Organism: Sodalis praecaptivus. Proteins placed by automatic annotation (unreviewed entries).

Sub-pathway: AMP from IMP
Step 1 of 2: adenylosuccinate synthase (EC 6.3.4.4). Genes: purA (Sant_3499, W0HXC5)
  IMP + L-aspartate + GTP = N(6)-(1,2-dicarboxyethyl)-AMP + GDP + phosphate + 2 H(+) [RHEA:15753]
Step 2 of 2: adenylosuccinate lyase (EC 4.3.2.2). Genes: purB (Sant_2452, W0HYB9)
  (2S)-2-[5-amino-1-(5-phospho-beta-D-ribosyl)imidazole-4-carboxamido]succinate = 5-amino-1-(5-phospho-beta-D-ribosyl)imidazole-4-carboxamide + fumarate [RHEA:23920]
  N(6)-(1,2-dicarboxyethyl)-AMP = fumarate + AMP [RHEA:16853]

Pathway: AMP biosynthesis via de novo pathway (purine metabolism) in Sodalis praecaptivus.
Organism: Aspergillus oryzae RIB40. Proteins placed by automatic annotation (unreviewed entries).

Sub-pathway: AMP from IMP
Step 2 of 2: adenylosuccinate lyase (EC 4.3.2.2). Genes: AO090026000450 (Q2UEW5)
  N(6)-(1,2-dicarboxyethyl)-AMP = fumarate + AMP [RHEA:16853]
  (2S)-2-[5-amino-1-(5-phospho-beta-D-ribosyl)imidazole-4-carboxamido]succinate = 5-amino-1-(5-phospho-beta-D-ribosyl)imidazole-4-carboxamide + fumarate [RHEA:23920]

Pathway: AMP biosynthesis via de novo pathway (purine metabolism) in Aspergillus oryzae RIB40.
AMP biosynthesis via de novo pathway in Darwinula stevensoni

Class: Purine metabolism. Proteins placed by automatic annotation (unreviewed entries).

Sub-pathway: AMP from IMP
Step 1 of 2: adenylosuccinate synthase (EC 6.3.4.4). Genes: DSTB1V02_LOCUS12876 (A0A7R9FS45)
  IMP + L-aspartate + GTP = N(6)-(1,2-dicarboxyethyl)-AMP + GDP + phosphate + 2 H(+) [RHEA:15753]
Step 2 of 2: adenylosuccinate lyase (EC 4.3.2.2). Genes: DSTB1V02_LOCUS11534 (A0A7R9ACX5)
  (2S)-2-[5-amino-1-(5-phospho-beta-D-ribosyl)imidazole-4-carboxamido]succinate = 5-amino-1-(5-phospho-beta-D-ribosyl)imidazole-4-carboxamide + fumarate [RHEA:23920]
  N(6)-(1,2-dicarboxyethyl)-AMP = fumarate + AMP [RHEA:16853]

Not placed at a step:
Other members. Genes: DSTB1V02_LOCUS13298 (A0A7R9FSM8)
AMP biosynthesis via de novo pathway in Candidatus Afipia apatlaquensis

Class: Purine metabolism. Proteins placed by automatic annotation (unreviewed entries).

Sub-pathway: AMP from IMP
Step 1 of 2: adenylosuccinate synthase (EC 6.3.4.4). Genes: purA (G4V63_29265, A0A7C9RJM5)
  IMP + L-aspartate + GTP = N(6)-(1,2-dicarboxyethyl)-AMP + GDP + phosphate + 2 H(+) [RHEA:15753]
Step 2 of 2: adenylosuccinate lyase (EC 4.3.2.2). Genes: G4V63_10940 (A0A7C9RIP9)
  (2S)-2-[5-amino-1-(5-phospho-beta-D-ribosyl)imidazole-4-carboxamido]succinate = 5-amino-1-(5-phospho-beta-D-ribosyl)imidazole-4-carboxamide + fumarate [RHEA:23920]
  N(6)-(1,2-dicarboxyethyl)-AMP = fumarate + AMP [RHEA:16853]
------------------------------
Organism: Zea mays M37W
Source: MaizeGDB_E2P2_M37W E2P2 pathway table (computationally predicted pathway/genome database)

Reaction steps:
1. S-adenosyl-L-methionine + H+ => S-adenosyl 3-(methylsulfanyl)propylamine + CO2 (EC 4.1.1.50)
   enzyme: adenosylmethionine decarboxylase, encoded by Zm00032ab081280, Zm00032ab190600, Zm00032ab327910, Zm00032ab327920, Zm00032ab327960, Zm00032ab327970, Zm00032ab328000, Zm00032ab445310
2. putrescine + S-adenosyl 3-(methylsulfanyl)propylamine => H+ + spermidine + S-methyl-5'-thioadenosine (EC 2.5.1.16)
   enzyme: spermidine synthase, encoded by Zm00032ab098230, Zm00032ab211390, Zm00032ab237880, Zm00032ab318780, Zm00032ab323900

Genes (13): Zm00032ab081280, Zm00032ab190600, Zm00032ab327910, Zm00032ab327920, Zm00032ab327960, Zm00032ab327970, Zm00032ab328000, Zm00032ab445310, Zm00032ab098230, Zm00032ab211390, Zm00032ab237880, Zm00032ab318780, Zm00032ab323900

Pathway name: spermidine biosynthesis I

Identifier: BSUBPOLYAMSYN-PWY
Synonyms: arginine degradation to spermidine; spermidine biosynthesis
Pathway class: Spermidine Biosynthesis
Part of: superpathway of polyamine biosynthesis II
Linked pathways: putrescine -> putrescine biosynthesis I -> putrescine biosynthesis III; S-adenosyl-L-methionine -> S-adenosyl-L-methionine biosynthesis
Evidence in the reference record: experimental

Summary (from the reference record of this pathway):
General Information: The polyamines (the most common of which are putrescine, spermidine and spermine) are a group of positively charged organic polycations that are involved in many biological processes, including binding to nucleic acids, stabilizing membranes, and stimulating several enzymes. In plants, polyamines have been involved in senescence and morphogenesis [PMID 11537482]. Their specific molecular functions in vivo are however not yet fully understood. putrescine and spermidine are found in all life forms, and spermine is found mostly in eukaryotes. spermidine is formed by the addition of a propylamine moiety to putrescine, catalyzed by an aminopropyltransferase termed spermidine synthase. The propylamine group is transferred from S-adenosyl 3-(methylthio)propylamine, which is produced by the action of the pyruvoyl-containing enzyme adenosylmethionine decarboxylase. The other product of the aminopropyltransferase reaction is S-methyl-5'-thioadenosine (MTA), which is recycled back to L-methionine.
------------------------------
- [Problem] What lines in the material above include "Proteins"? Copy every one of them.

- [Expected answer]
Organism: Sodalis praecaptivus. Proteins placed by automatic annotation (unreviewed entries).
Organism: Aspergillus oryzae RIB40. Proteins placed by automatic annotation (unreviewed entries).
Class: Purine metabolism. Proteins placed by automatic annotation (unreviewed entries).
Class: Purine metabolism. Proteins placed by automatic annotation (unreviewed entries).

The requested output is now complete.